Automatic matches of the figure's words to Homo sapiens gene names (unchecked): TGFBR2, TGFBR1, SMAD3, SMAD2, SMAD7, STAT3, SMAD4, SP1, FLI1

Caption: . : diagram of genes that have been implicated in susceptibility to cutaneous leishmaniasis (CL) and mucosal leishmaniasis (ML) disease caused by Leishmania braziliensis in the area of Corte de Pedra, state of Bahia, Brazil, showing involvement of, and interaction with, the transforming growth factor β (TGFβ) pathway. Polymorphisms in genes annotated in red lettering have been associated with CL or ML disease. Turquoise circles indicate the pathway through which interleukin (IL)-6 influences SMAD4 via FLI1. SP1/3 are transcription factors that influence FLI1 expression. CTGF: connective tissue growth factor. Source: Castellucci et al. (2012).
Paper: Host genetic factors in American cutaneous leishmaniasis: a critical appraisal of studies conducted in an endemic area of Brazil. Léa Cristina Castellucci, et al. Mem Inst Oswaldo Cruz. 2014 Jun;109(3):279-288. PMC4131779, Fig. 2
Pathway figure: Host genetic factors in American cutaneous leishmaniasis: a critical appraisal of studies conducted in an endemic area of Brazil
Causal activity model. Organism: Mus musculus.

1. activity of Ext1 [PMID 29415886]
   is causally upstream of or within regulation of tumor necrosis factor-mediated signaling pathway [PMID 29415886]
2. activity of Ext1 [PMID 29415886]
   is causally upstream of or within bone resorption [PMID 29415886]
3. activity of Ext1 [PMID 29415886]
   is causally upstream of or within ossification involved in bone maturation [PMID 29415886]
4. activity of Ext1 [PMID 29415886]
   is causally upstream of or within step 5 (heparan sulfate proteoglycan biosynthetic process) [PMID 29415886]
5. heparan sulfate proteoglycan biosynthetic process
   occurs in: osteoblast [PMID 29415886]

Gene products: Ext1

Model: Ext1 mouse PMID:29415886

- _What is needed_:
Look above for the line that holds "Gene products: Ext1", then copy it and each line after it exactly, through the last line of the data.

- _Exercise solution_:
Gene products: Ext1

Model: Ext1 mouse PMID:29415886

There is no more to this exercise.